On the other hand, the company has one major weakness from the way it carries out its advertising and publicity campaigns. These strategies are not healthy for the business and are likely to be costly for the company in future. This is because most of them are controversial and may attract penalties or even destroy good customer relations in the market. The company also has a weakness from its assumption that it has all the market to itself.

Evaluation of Ryanair’s strategy

The company’s strategy of being a low cost airline has been good as it has continued to record good profits. As a matter of fact the company prides itself as the third largest airline carrier in Europe in terms of passengers. In addition, the company is currently doing well as its profits stand at €319 million. This market strategy is sustainable as long as the company deals with the few weaknesses (that it has).
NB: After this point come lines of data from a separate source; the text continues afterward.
Phagosome in Saccharomyces cerevisiae S288C
Subsystem of mitoYeastGEM (mitoYeast-GEM), a genome-scale metabolic model of Saccharomyces cerevisiae S288C. It holds 18 reactions and 17 genes.

1. phosphatidylinositol 3-kinase (1-16:0, 2-16:1), vacuolar membrane (r_2852), EC 2.7.1.137, 2.7.11.1
   1-phosphatidyl-1D-myo-inositol (1-16:0, 2-16:1) + ATP -> H+ + ADP + 1-phosphatidyl-1D-myo-inositol 3-phosphate (1-16:0, 2-16:1)  (vacuolar membrane)
   Genes: VPS15 [YBR097W] and VPS34 [YLR240W]

2. PI 3-P 5-kinase (1-16:0, 2-16:1), vacuolar membrane (r_2876), EC 2.7.1.150
   ATP + 1-phosphatidyl-1D-myo-inositol 3-phosphate (1-16:0, 2-16:1) -> H+ + ADP + 1-phosphatidyl-1D-myo-inositol 3,5-bisphosphate (1-16:0, 2-16:1)  (vacuolar membrane)
   Genes: FAB1 [YFR019W]

3. phosphatidylinositol 3-kinase (1-16:1, 2-16:1), vacuolar membrane (r_2853), EC 2.7.1.137, 2.7.11.1
   ATP + 1-phosphatidyl-1D-myo-inositol (1-16:1, 2-16:1) -> H+ + ADP + 1-phosphatidyl-1D-myo-inositol 3-phosphate (1-16:1, 2-16:1)  (vacuolar membrane)
   Genes: VPS15 [YBR097W] and VPS34 [YLR240W]

4. PI 3-P 5-kinase (1-16:1, 2-16:1), vacuolar membrane (r_2877), EC 2.7.1.150
   ATP + 1-phosphatidyl-1D-myo-inositol 3-phosphate (1-16:1, 2-16:1) -> H+ + ADP + 1-phosphatidyl-1D-myo-inositol 3,5-bisphosphate (1-16:1, 2-16:1)  (vacuolar membrane)
   Genes: FAB1 [YFR019W]

5. phosphatidylinositol 3-kinase (1-18:0, 2-16:1), vacuolar membrane (r_2854), EC 2.7.1.137, 2.7.11.1
   ATP + 1-phosphatidyl-1D-myo-inositol (1-18:0, 2-16:1) -> H+ + ADP + 1-phosphatidyl-1D-myo-inositol 3-phosphate (1-18:0, 2-16:1)  (vacuolar membrane)
   Genes: VPS15 [YBR097W] and VPS34 [YLR240W]

6. PI 3-P 5-kinase (1-18:0, 2-16:1), vacuolar membrane (r_2878), EC 2.7.1.150
   ATP + 1-phosphatidyl-1D-myo-inositol 3-phosphate (1-18:0, 2-16:1) -> H+ + ADP + 1-phosphatidyl-1D-myo-inositol 3,5-bisphosphate (1-18:0, 2-16:1)  (vacuolar membrane)
   Genes: FAB1 [YFR019W]

7. phosphatidylinositol 3-kinase (1-18:1, 2-16:1), vacuolar membrane (r_2855), EC 2.7.1.137, 2.7.11.1
   ATP + 1-phosphatidyl-1D-myo-inositol (1-18:1, 2-16:1) -> H+ + ADP + 1-phosphatidyl-1D-myo-inositol 3-phosphate (1-18:1, 2-16:1)  (vacuolar membrane)
   Genes: VPS15 [YBR097W] and VPS34 [YLR240W]

8. PI 3-P 5-kinase (1-18:1, 2-16:1), vacuolar membrane (r_2879), EC 2.7.1.150
   ATP + 1-phosphatidyl-1D-myo-inositol 3-phosphate (1-18:1, 2-16:1) -> H+ + ADP + 1-phosphatidyl-1D-myo-inositol 3,5-bisphosphate (1-18:1, 2-16:1)  (vacuolar membrane)
   Genes: FAB1 [YFR019W]

9. phosphatidylinositol 3-kinase (1-16:0, 2-18:1), vacuolar membrane (r_2856), EC 2.7.1.137, 2.7.11.1
   ATP + 1-phosphatidyl-1D-myo-inositol (1-16:0, 2-18:1) -> H+ + ADP + 1-phosphatidyl-1D-myo-inositol 3-phosphate (1-16:0, 2-18:1)  (vacuolar membrane)
   Genes: VPS15 [YBR097W] and VPS34 [YLR240W]

10. PI 3-P 5-kinase (1-16:0, 2-18:1), vacuolar membrane (r_2880), EC 2.7.1.150
   ATP + 1-phosphatidyl-1D-myo-inositol 3-phosphate (1-16:0, 2-18:1) -> H+ + ADP + 1-phosphatidyl-1D-myo-inositol 3,5-bisphosphate (1-16:0, 2-18:1)  (vacuolar membrane)
   Genes: FAB1 [YFR019W]

11. phosphatidylinositol 3-kinase (1-16:1, 2-18:1), vacuolar membrane (r_2857), EC 2.7.1.137, 2.7.11.1
   ATP + 1-phosphatidyl-1D-myo-inositol (1-16:1, 2-18:1) -> H+ + ADP + 1-phosphatidyl-1D-myo-inositol 3-phosphate (1-16:1, 2-18:1)  (vacuolar membrane)
   Genes: VPS15 [YBR097W] and VPS34 [YLR240W]

12. PI 3-P 5-kinase (1-16:1, 2-18:1), vacuolar membrane (r_2881), EC 2.7.1.150
   ATP + 1-phosphatidyl-1D-myo-inositol 3-phosphate (1-16:1, 2-18:1) -> H+ + ADP + 1-phosphatidyl-1D-myo-inositol 3,5-bisphosphate (1-16:1, 2-18:1)  (vacuolar membrane)
   Genes: FAB1 [YFR019W]

13. phosphatidylinositol 3-kinase (1-18:0, 2-18:1), vacuolar membrane (r_2858), EC 2.7.1.137, 2.7.11.1
   ATP + 1-phosphatidyl-1D-myo-inositol (1-18:0, 2-18:1) -> H+ + ADP + 1-phosphatidyl-1D-myo-inositol 3-phosphate (1-18:0, 2-18:1)  (vacuolar membrane)
   Genes: VPS15 [YBR097W] and VPS34 [YLR240W]

14. PI 3-P 5-kinase (1-18:0, 2-18:1), vacuolar membrane (r_2882), EC 2.7.1.150
   ATP + 1-phosphatidyl-1D-myo-inositol 3-phosphate (1-18:0, 2-18:1) -> H+ + ADP + 1-phosphatidyl-1D-myo-inositol 3,5-bisphosphate (1-18:0, 2-18:1)  (vacuolar membrane)
   Genes: FAB1 [YFR019W]

15. phosphatidylinositol 3-kinase (1-18:1, 2-18:1), vacuolar membrane (r_2859), EC 2.7.1.137, 2.7.11.1
   ATP + 1-phosphatidyl-1D-myo-inositol (1-18:1, 2-18:1) -> H+ + ADP + 1-phosphatidyl-1D-myo-inositol 3-phosphate (1-18:1, 2-18:1)  (vacuolar membrane)
   Genes: VPS15 [YBR097W] and VPS34 [YLR240W]

16. PI 3-P 5-kinase (1-18:1, 2-18:1), vacuolar membrane (r_2883), EC 2.7.1.150
   ATP + 1-phosphatidyl-1D-myo-inositol 3-phosphate (1-18:1, 2-18:1) -> H+ + ADP + 1-phosphatidyl-1D-myo-inositol 3,5-bisphosphate (1-18:1, 2-18:1)  (vacuolar membrane)
   Genes: FAB1 [YFR019W]

17. V-ATPase, Golgi (r_1085), EC 3.1.-.-, 3.6.3.14
   ATP [cytoplasm] + H+ [cytoplasm] + H2O [cytoplasm] -> ADP [cytoplasm] + 2 H+ [Golgi] + phosphate [cytoplasm]
   Genes: VMA2 [YBR127C] and VMA1 [YDL185W] and VMA3 [YEL027W] and VMA8 [YEL051W] and VMA7 [YGR020C] and VMA16 [YHR026W] and VMA10 [YHR039C-A] and VMA5 [YKL080W] and VMA6 [YLR447C] and STV1 [YMR054W] and VMA4 [YOR332W] and VMA11 [YPL234C] and VMA13 [YPR036W]
   MetaNetX MNXR96133

18. V-ATPase, vacuole (r_1086), EC 3.1.-.-, 3.6.3.14
   ATP [cytoplasm] + H+ [cytoplasm] + H2O [cytoplasm] -> ADP [cytoplasm] + 2 H+ [vacuole] + phosphate [cytoplasm]
   Genes: VMA2 [YBR127C] and VMA1 [YDL185W] and VMA3 [YEL027W] and VMA8 [YEL051W] and VMA7 [YGR020C] and VMA16 [YHR026W] and VMA10 [YHR039C-A] and VMA5 [YKL080W] and VMA6 [YLR447C] and VPH1 [YOR270C] and VMA4 [YOR332W] and VMA11 [YPL234C] and VMA13 [YPR036W]
   MetaNetX MNXR96133

Genes: VPS15, VPS34, FAB1, VMA2, VMA1, VMA3, VMA8, VMA7, VMA16, VMA10, VMA5, VMA6, STV1, VMA4, VMA11, VMA13, VPH1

Although the company has grown considerably, it needs to review some few aspects. For instance it needs to review its advertising strategy and approach. There are also some occasions where the company has contravened the industry expectations. An example is the wheelchair problem it experienced in some airports. This is likely to portray them as inhuman to their customers. Finally, although the company is a low cost airline it needs to emphasize on quality.

Reference list

  1. Calder, S. 2002. No Frills: The Truth Behind the Low Cost Revolution in the Skies. London: Virgin Books.
  2. Creaton, S. 2007. Ryanair: The full story of the controversial low-cost airline. London: Aurum.
  3. Ruddock, A. 2007. Michael O’Leary – A Life in Full Flight. Dublin: Penguin Ireland.